┌─ Material for the task

Pyruvate metabolism in Staphylococcus sciuri subsp sciuri DSM 20345
Subsystem of AGORA2 Staphylococcus sciuri subsp sciuri DSM 20345, a genome-scale metabolic model of Staphylococcus sciuri subsp sciuri DSM 20345, version 2.01. It holds 19 reactions and 24 genes.

1. aldehyde dehydrogenase (aminoacetaldehyde, nad[c]) (AACGLYDH), EC 1.2.1.3
   Aminoacetaldehyde + H2O + NAD+ ⇌ Glycine + 2 H+ + NADH  (cytosol)
   Genes: Staphylococcus_sciuri_subsp_sciuri_DSM_20345__.RAST.CDS.522 or Staphylococcus_sciuri_subsp_sciuri_DSM_20345__.RAST.CDS.2631 or Staphylococcus_sciuri_subsp_sciuri_DSM_20345__.RAST.CDS.1112
   MetaNetX MNXR27865

2. Acetyl-CoA:carbon-dioxide ligase (ADP-forming) (ACCOACL), EC 6.4.1.2
   Acetyl-CoA + Carboxybiotin-carboxyl-carrier protein → Holocarboxylase (biotin covalent bound to Lys residue of apoC) + Malonyl-CoA  (cytosol)
   Genes: Staphylococcus_sciuri_subsp_sciuri_DSM_20345__.RAST.CDS.123 and Staphylococcus_sciuri_subsp_sciuri_DSM_20345__.RAST.CDS.124
   MetaNetX MNXR48676

3. 2-Oxogluterate synthase (AKGS), EC 1.2.4.2, 1.8.1.4, 2.3.1.61
   CO2 + NADH + Succinyl-CoA → 2-Oxoglutarate + CoA + NAD+  (cytosol)
   Genes: Staphylococcus_sciuri_subsp_sciuri_DSM_20345__.RAST.CDS.2143 or Staphylococcus_sciuri_subsp_sciuri_DSM_20345__.RAST.CDS.2144
   MetaNetX MNXR595

4. alcohol dehydrogenase (glycerol) (ALCD19), EC 1.1.1.1
   D-Glyceraldehyde + H+ + NADH ⇌ Glycerol + NAD+  (cytosol)
   Genes: Staphylococcus_sciuri_subsp_sciuri_DSM_20345__.RAST.CDS.2324 or Staphylococcus_sciuri_subsp_sciuri_DSM_20345__.RAST.CDS.2535 or Staphylococcus_sciuri_subsp_sciuri_DSM_20345__.RAST.CDS.430
   MetaNetX MNXR68334

5. Dihydroxyacetone phosphotransferase (DHAPT), EC 2.7.1.121
   glycerone + Phosphoenolpyruvate → Dihydroxyacetone phosphate + Pyruvate  (cytosol)
   Genes: Staphylococcus_sciuri_subsp_sciuri_DSM_20345__.RAST.CDS.574 or Staphylococcus_sciuri_subsp_sciuri_DSM_20345__.RAST.CDS.574 or Staphylococcus_sciuri_subsp_sciuri_DSM_20345__.RAST.CDS.575 or Staphylococcus_sciuri_subsp_sciuri_DSM_20345__.RAST.CDS.576
   MetaNetX MNXR1539

6. D-Lactate Dehydrogenase (LDH_D), EC 1.1.1.28
   D-lactate + NAD+ ⇌ H+ + NADH + Pyruvate  (cytosol)
   Genes: Staphylococcus_sciuri_subsp_sciuri_DSM_20345__.RAST.CDS.1675
   Rhea 16372; KEGG R00704; MetaNetX MNXR101037

7. pyruvate oxidase (POX), EC 1.2.2.2
   H2O + Pyruvate + Ubiquinone-8 → Acetate + CO2 + Ubiquinol-8  (cytosol)
   Genes: Staphylococcus_sciuri_subsp_sciuri_DSM_20345__.RAST.CDS.2697 or Staphylococcus_sciuri_subsp_sciuri_DSM_20345__.RAST.CDS.2697
   MetaNetX MNXR55841

8. acetate kinase (ACKr), EC 2.7.2.1
   Acetate + ATP ⇌ Acetyl phosphate + ADP  (cytosol)
   Genes: Staphylococcus_sciuri_subsp_sciuri_DSM_20345__.RAST.CDS.109
   MetaNetX MNXR390

9. acylphosphatase (2) (ACYP_2), EC 3.6.1.7
   Acetyl phosphate + H2O → Acetate + H+ + phosphate  (cytosol)
   Genes: Staphylococcus_sciuri_subsp_sciuri_DSM_20345__.RAST.CDS.2153
   MetaNetX MNXR461

10. phosphotransacetylase (PTAr), EC 2.3.1.8
   Acetyl-CoA + phosphate ⇌ Acetyl phosphate + CoA  (cytosol)
   Genes: Staphylococcus_sciuri_subsp_sciuri_DSM_20345__.RAST.CDS.857
   MetaNetX MNXR4502

11. pyruvate decarboxylase (PYRDC), EC 4.1.1.1
   H+ + Pyruvate → Acetaldehyde + CO2  (cytosol)
   Genes: Staphylococcus_sciuri_subsp_sciuri_DSM_20345__.RAST.CDS.2563
   MetaNetX MNXR4550

12. Hydroxyacylglutathione Hydrolase (GLYOX), EC 3.1.2.6
   H2O + (R)-S-lactoylglutathionate(1-) → Reduced glutathione + H+ + D-lactate  (cytosol)
   Genes: Staphylococcus_sciuri_subsp_sciuri_DSM_20345__.RAST.CDS.281
   Rhea 25248; KEGG R01736; MetaNetX MNXR100353

13. D-Lactate dehydrogenase irreversible (D_LACD), EC 1.1.2.4, 1.1.2.5
   2 Ferricytochrome c + D-lactate → 2 Ferrocytochrome C + 2 H+ + Pyruvate  (cytosol)
   Genes: Staphylococcus_sciuri_subsp_sciuri_DSM_20345__.RAST.CDS.1675
   MetaNetX MNXR68632

14. D-lactate dehydrogenase (LDH_D2), EC 1.1.2.4
   D-lactate + Ubiquinone-8 → Pyruvate + Ubiquinol-8  (cytosol)
   Genes: Staphylococcus_sciuri_subsp_sciuri_DSM_20345__.RAST.CDS.1675
   MetaNetX MNXR69308

15. Lactaldehyde Dehydrogenase (LCADi), EC 1.2.1.22
   H2O + (S)-lactaldehyde + NAD+ → 2 H+ + L-lactate + NADH  (cytosol)
   Genes: Staphylococcus_sciuri_subsp_sciuri_DSM_20345__.RAST.CDS.2301
   Rhea 14280; KEGG R01446; MetaNetX MNXR101018

16. L-Lactate dehydrogenase, irreversible (L_LACD)
   2 Ferricytochrome c + L-lactate → 2 Ferrocytochrome C + 2 H+ + Pyruvate  (cytosol)
   Genes: Staphylococcus_sciuri_subsp_sciuri_DSM_20345__.RAST.CDS.1921

17. L-Lactate dehydrogenase (ubiquinone) (L_LACD2), EC 1.1.2.3
   L-lactate + Ubiquinone-8 → Pyruvate + Ubiquinol-8  (cytosol)
   Genes: Staphylococcus_sciuri_subsp_sciuri_DSM_20345__.RAST.CDS.1921
   MetaNetX MNXR55668

18. L-Lactate dehydrogenase (menaquinone) (L_LACD3), EC 1.1.2.3
   L-lactate + Menaquinone 8 → Menaquinol 8 + Pyruvate  (cytosol)
   Genes: Staphylococcus_sciuri_subsp_sciuri_DSM_20345__.RAST.CDS.1921
   MetaNetX MNXR69304

19. Malic Enzyme (NADP) (ME2), EC 1.1.1.40
   L-malate + NADP+ → CO2 + NADPH + Pyruvate  (cytosol)
   Genes: Staphylococcus_sciuri_subsp_sciuri_DSM_20345__.RAST.CDS.121 or Staphylococcus_sciuri_subsp_sciuri_DSM_20345__.RAST.CDS.2415
   Rhea 18256; KEGG R00216; MetaNetX MNXR101443

Genes: Staphylococcus_sciuri_subsp_sciuri_DSM_20345__.RAST.CDS.522, Staphylococcus_sciuri_subsp_sciuri_DSM_20345__.RAST.CDS.2631, Staphylococcus_sciuri_subsp_sciuri_DSM_20345__.RAST.CDS.1112, Staphylococcus_sciuri_subsp_sciuri_DSM_20345__.RAST.CDS.123, Staphylococcus_sciuri_subsp_sciuri_DSM_20345__.RAST.CDS.124, Staphylococcus_sciuri_subsp_sciuri_DSM_20345__.RAST.CDS.109, Staphylococcus_sciuri_subsp_sciuri_DSM_20345__.RAST.CDS.2153, Staphylococcus_sciuri_subsp_sciuri_DSM_20345__.RAST.CDS.2143, Staphylococcus_sciuri_subsp_sciuri_DSM_20345__.RAST.CDS.2144, Staphylococcus_sciuri_subsp_sciuri_DSM_20345__.RAST.CDS.2324, Staphylococcus_sciuri_subsp_sciuri_DSM_20345__.RAST.CDS.2535, Staphylococcus_sciuri_subsp_sciuri_DSM_20345__.RAST.CDS.430, Staphylococcus_sciuri_subsp_sciuri_DSM_20345__.RAST.CDS.574, Staphylococcus_sciuri_subsp_sciuri_DSM_20345__.RAST.CDS.575, Staphylococcus_sciuri_subsp_sciuri_DSM_20345__.RAST.CDS.576, Staphylococcus_sciuri_subsp_sciuri_DSM_20345__.RAST.CDS.1675, Staphylococcus_sciuri_subsp_sciuri_DSM_20345__.RAST.CDS.281, Staphylococcus_sciuri_subsp_sciuri_DSM_20345__.RAST.CDS.2301, Staphylococcus_sciuri_subsp_sciuri_DSM_20345__.RAST.CDS.1921, Staphylococcus_sciuri_subsp_sciuri_DSM_20345__.RAST.CDS.121, Staphylococcus_sciuri_subsp_sciuri_DSM_20345__.RAST.CDS.2415, Staphylococcus_sciuri_subsp_sciuri_DSM_20345__.RAST.CDS.2697, Staphylococcus_sciuri_subsp_sciuri_DSM_20345__.RAST.CDS.857, Staphylococcus_sciuri_subsp_sciuri_DSM_20345__.RAST.CDS.2563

└─

→ **Task item**
In the records above, find each line holding "NADH" and copy it.

→ **Reply**
   Aminoacetaldehyde + H2O + NAD+ ⇌ Glycine + 2 H+ + NADH  (cytosol)
   CO2 + NADH + Succinyl-CoA → 2-Oxoglutarate + CoA + NAD+  (cytosol)
   D-Glyceraldehyde + H+ + NADH ⇌ Glycerol + NAD+  (cytosol)
   D-lactate + NAD+ ⇌ H+ + NADH + Pyruvate  (cytosol)
   H2O + (S)-lactaldehyde + NAD+ → 2 H+ + L-lactate + NADH  (cytosol)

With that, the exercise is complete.